[Items listed in a dataset]

§

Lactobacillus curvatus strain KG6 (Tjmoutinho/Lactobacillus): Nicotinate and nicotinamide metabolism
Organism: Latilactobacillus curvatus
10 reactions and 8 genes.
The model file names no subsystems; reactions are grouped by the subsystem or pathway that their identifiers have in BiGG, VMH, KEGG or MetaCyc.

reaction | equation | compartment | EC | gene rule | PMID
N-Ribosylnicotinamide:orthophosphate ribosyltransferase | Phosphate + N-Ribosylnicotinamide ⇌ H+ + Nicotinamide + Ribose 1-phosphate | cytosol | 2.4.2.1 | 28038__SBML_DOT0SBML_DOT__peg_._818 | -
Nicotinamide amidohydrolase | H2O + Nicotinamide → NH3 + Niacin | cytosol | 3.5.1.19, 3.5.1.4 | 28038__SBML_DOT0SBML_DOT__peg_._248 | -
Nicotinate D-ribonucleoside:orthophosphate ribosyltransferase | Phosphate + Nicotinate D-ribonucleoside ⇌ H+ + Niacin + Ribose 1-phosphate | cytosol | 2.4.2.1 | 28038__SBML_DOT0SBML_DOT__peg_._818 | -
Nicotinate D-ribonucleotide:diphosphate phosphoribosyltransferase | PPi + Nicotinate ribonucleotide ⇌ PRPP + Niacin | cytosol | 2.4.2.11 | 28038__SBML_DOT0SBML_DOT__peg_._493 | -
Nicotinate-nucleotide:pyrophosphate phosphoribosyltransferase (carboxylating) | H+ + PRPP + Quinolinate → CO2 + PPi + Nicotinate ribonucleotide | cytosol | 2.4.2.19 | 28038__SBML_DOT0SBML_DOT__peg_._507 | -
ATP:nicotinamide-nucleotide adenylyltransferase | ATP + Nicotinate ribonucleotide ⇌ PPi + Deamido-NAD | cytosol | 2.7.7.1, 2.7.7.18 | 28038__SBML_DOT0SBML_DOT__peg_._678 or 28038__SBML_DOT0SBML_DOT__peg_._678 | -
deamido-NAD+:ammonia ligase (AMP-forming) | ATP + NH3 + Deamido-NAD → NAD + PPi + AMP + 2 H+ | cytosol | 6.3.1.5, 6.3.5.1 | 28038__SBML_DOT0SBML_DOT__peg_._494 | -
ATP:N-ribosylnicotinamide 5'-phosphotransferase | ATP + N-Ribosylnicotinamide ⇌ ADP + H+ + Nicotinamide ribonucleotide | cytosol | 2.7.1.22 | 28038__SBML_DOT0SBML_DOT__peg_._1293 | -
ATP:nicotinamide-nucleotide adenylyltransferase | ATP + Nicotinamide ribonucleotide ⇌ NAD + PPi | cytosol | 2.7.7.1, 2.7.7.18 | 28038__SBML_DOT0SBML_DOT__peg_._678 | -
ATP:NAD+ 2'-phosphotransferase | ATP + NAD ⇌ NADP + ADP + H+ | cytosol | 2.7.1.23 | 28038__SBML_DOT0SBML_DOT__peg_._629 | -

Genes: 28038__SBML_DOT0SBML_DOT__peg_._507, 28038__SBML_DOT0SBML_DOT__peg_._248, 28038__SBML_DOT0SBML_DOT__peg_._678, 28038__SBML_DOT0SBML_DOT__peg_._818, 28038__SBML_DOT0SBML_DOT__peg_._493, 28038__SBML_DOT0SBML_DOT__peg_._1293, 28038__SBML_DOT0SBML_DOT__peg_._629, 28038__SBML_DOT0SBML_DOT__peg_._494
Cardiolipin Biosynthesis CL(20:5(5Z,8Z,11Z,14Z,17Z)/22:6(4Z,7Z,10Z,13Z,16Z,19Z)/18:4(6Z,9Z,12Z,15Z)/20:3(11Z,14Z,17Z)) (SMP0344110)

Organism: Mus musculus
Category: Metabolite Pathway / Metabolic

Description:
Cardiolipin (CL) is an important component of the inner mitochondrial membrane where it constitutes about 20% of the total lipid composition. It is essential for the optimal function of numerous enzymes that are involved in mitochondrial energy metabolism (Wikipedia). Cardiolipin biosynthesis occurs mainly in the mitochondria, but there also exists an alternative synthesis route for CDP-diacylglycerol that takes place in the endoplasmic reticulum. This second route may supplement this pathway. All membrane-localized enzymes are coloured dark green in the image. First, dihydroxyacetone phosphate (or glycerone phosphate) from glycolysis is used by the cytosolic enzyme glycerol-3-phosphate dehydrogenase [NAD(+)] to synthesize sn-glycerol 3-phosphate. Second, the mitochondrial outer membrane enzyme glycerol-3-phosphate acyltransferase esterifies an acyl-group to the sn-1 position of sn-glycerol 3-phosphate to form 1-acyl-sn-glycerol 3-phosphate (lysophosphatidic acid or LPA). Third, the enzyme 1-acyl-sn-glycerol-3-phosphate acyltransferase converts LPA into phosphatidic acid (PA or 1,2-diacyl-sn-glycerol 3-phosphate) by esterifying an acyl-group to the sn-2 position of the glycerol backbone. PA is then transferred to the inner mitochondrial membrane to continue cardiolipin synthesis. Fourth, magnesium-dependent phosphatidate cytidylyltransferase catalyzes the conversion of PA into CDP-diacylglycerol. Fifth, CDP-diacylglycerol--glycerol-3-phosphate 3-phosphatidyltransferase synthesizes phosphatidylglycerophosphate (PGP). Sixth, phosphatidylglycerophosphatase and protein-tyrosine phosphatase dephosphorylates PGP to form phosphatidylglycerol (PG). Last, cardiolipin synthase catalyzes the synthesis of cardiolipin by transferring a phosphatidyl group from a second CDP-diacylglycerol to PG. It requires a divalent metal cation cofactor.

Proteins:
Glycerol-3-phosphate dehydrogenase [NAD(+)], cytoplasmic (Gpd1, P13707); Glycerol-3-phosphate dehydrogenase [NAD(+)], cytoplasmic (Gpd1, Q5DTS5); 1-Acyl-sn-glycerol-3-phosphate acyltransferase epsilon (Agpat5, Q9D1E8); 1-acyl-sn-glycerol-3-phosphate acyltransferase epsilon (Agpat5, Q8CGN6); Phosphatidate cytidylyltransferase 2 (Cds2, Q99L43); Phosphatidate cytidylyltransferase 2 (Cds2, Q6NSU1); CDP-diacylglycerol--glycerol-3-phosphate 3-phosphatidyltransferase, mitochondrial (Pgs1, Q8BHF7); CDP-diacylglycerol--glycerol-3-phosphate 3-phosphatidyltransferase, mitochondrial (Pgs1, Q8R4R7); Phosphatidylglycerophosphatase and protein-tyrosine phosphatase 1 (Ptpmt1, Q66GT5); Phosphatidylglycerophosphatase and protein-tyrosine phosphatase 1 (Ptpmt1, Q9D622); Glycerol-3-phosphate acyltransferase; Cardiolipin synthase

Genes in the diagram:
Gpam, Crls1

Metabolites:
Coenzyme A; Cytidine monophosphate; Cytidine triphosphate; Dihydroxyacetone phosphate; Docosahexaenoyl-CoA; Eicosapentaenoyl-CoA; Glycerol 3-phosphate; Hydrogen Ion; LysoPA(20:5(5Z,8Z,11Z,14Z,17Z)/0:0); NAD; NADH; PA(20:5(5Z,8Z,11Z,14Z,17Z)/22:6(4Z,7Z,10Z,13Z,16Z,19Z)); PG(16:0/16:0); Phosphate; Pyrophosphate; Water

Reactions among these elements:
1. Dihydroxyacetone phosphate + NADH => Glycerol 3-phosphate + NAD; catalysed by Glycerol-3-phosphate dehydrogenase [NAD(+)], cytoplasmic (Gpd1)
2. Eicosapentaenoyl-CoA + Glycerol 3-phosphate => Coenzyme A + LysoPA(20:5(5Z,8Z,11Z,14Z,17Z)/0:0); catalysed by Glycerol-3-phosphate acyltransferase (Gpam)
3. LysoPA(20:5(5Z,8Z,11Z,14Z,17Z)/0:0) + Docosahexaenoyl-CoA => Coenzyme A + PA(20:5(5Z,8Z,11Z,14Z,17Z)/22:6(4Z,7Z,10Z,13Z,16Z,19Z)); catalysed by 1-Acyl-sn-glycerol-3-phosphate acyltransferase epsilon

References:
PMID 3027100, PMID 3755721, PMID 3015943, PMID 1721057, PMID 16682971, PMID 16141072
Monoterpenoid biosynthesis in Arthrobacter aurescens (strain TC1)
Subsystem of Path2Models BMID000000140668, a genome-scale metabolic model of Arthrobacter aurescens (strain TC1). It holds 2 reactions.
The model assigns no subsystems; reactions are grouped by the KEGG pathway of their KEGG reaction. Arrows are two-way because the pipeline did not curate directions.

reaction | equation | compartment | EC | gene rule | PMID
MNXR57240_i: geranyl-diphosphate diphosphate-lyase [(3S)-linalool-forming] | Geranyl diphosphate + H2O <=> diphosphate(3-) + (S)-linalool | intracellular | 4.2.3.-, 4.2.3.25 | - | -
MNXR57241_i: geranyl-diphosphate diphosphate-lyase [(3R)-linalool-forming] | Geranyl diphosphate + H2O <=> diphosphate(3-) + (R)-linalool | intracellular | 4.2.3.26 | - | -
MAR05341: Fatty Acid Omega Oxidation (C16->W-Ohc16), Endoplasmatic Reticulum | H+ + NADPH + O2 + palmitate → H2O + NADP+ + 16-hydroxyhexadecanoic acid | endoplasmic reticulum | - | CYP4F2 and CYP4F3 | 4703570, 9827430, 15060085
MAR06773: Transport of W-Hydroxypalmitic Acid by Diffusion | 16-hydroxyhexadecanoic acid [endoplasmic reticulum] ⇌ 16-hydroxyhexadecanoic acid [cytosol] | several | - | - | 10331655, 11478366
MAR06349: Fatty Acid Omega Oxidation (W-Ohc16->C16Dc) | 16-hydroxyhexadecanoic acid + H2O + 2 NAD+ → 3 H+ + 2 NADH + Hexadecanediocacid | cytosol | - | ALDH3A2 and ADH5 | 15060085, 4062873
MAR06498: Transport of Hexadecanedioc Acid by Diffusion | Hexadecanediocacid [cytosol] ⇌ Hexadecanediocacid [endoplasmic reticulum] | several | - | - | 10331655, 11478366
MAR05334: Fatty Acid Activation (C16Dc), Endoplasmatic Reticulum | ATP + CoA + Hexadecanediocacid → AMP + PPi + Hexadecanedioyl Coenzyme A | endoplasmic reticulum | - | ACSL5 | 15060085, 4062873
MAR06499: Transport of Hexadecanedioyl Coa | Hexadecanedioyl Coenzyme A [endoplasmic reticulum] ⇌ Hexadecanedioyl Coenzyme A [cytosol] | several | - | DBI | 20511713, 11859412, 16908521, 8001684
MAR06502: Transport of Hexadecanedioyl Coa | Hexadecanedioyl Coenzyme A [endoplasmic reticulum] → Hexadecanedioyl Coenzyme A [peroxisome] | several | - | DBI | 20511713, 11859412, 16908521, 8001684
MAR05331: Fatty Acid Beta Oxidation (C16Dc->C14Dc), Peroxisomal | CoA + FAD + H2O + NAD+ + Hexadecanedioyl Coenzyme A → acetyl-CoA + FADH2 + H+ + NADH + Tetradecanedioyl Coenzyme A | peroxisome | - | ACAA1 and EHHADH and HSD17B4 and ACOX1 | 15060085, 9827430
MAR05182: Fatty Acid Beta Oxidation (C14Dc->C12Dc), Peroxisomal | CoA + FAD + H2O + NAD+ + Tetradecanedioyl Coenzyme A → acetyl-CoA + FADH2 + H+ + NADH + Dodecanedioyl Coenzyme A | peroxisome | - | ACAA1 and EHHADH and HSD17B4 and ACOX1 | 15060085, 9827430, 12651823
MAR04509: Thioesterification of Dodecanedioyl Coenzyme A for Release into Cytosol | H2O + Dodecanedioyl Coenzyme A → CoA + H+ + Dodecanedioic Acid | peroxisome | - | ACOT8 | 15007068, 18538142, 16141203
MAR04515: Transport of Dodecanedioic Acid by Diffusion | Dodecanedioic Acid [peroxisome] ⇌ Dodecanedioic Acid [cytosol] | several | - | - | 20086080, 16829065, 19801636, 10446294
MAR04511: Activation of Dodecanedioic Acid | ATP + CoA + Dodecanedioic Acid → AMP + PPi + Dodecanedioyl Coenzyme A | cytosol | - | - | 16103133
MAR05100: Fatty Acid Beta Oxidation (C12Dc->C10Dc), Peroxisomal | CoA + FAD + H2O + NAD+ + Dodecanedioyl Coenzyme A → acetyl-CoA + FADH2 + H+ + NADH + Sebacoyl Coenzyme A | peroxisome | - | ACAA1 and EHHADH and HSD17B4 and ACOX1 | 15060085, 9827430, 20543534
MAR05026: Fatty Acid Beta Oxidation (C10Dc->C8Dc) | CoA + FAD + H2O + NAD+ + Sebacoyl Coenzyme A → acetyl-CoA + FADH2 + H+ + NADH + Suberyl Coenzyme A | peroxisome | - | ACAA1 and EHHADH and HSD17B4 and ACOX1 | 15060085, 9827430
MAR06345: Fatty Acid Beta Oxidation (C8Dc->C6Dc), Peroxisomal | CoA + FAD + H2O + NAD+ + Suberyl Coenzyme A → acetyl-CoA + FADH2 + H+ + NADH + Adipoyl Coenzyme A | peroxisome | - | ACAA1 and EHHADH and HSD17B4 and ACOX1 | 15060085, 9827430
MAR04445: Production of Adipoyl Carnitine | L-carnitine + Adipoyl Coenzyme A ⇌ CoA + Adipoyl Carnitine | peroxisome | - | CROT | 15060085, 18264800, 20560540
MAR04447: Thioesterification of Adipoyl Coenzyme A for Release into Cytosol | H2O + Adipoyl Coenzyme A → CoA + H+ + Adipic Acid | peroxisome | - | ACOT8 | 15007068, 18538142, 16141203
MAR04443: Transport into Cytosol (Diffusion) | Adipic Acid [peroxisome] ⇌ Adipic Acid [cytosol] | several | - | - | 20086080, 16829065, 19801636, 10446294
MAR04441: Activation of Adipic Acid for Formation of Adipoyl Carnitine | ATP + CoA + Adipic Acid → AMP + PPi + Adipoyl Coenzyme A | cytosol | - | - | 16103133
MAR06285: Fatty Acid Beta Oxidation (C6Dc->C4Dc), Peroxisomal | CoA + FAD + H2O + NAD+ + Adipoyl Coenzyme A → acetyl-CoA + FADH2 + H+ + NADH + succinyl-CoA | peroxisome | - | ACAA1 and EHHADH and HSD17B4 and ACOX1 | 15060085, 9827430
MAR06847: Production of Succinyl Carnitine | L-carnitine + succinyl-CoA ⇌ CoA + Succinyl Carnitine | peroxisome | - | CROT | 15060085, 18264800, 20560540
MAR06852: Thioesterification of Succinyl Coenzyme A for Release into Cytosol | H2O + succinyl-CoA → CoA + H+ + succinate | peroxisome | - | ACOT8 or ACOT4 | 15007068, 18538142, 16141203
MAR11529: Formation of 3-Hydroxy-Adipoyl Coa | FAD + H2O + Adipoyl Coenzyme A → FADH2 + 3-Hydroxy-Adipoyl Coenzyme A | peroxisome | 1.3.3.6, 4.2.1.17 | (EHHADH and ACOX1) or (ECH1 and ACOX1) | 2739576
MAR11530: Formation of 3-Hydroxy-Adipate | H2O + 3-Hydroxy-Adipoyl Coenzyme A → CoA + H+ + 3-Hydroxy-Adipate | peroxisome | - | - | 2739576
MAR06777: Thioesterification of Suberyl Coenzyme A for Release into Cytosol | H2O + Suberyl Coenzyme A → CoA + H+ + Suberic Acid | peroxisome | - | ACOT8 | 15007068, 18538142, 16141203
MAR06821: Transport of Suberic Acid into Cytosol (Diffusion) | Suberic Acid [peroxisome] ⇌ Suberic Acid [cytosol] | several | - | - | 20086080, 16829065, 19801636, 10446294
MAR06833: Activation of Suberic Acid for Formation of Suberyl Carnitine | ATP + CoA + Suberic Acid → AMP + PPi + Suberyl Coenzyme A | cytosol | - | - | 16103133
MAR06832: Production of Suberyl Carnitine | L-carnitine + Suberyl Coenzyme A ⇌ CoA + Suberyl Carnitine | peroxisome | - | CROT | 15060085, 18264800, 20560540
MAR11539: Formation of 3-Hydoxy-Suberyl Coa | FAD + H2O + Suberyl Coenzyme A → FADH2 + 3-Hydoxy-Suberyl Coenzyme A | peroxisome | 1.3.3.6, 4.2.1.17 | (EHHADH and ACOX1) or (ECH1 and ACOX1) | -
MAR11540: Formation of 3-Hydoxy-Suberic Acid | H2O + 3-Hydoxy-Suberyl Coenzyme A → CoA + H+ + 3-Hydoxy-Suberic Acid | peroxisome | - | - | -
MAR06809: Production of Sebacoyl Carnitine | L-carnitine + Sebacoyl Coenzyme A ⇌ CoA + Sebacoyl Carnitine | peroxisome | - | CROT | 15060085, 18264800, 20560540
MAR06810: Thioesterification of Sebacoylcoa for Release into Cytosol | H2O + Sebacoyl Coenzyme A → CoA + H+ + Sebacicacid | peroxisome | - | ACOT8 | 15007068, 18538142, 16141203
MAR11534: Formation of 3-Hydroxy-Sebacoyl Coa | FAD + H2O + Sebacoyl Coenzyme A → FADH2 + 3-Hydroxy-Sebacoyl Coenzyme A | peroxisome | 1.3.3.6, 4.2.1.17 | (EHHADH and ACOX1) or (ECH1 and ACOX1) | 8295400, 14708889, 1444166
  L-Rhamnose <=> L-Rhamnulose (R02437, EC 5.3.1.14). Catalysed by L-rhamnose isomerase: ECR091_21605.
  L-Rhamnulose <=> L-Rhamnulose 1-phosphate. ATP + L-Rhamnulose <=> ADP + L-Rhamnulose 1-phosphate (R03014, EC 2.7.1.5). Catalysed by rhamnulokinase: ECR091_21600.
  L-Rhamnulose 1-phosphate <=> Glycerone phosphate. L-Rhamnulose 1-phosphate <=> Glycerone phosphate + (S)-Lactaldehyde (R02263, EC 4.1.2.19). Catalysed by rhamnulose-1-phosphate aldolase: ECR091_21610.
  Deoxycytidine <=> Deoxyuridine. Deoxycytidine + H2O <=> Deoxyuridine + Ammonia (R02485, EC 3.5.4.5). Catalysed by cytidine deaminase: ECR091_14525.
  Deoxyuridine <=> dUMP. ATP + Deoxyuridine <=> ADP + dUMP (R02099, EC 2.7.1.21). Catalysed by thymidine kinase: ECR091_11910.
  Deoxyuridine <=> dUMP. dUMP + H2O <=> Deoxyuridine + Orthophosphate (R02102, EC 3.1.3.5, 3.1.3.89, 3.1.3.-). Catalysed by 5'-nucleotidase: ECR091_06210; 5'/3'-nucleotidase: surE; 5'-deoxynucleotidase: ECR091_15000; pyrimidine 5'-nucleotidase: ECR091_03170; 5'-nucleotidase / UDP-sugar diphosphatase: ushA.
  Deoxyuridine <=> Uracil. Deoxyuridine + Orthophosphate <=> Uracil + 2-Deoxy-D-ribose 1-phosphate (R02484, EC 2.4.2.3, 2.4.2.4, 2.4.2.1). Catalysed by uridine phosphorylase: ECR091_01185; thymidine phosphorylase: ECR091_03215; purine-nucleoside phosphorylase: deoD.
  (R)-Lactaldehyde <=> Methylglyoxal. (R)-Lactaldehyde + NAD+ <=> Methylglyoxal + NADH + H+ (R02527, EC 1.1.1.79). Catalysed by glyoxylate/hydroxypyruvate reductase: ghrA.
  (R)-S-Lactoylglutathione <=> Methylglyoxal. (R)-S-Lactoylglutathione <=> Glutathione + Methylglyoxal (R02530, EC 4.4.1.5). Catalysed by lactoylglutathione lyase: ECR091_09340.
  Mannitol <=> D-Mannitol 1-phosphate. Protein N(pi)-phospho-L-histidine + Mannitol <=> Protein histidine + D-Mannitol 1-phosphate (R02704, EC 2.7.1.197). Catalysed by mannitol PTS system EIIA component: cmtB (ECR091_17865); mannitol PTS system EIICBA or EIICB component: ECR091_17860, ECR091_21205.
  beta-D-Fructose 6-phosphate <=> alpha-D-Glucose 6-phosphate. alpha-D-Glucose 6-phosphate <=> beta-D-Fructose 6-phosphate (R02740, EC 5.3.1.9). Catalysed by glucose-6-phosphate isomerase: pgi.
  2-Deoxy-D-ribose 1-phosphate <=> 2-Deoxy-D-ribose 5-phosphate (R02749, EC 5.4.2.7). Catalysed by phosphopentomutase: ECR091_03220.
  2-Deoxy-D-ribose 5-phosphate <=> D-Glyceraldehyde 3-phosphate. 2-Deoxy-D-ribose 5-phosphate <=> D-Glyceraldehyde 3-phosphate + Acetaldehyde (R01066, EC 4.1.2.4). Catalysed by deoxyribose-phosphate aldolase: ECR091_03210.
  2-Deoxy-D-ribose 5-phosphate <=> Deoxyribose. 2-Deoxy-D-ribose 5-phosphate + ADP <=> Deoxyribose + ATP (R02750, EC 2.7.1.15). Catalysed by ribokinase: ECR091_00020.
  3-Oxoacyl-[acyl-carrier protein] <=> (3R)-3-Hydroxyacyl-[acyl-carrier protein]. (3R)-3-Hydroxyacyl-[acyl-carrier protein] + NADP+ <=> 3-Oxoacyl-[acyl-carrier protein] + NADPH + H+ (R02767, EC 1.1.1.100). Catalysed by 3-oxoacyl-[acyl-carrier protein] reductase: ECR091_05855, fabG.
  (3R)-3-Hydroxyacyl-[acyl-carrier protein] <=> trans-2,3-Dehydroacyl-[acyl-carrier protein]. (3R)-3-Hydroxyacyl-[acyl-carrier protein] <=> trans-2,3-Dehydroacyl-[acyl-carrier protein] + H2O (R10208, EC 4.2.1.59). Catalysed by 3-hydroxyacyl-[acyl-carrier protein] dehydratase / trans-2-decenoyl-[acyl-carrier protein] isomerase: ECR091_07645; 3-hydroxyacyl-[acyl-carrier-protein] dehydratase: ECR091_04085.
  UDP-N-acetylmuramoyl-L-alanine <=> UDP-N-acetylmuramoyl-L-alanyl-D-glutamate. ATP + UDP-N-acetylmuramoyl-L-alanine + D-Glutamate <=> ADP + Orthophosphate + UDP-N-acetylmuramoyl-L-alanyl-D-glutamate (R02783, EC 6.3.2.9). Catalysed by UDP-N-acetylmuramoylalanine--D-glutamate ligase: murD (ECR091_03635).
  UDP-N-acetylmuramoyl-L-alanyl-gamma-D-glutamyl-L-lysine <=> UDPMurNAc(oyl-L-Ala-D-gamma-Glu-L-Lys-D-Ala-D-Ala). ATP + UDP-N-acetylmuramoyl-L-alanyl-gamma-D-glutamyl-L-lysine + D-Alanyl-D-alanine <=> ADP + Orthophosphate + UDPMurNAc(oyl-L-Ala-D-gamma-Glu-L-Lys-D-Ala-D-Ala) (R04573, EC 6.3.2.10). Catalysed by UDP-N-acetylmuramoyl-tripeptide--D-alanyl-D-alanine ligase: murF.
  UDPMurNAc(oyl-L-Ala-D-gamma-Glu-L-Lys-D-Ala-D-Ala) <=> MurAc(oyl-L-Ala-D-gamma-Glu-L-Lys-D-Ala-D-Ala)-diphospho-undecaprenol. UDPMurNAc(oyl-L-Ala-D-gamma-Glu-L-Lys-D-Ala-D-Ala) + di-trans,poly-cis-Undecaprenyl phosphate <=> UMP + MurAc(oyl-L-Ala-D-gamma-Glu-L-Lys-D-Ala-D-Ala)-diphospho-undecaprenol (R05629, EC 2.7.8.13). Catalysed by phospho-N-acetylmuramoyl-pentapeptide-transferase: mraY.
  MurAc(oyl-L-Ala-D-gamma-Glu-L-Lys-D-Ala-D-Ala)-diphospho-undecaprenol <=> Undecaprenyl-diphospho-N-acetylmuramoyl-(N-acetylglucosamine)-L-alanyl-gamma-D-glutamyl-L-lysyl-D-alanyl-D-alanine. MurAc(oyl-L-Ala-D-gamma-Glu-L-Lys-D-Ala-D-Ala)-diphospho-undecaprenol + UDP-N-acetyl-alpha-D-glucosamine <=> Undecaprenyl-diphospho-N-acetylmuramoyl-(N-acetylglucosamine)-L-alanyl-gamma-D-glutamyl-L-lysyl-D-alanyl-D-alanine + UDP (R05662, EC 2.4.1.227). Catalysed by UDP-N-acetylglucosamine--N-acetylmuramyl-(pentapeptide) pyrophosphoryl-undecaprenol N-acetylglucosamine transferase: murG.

§

_What to do_:
Copy out every line of the data that includes the word "subsystems".

_Result of the task_:
The model file names no subsystems; reactions are grouped by the subsystem or pathway that their identifiers have in BiGG, VMH, KEGG or MetaCyc.
The model assigns no subsystems; reactions are grouped by the KEGG pathway of their KEGG reaction. Arrows are two-way because the pipeline did not curate directions.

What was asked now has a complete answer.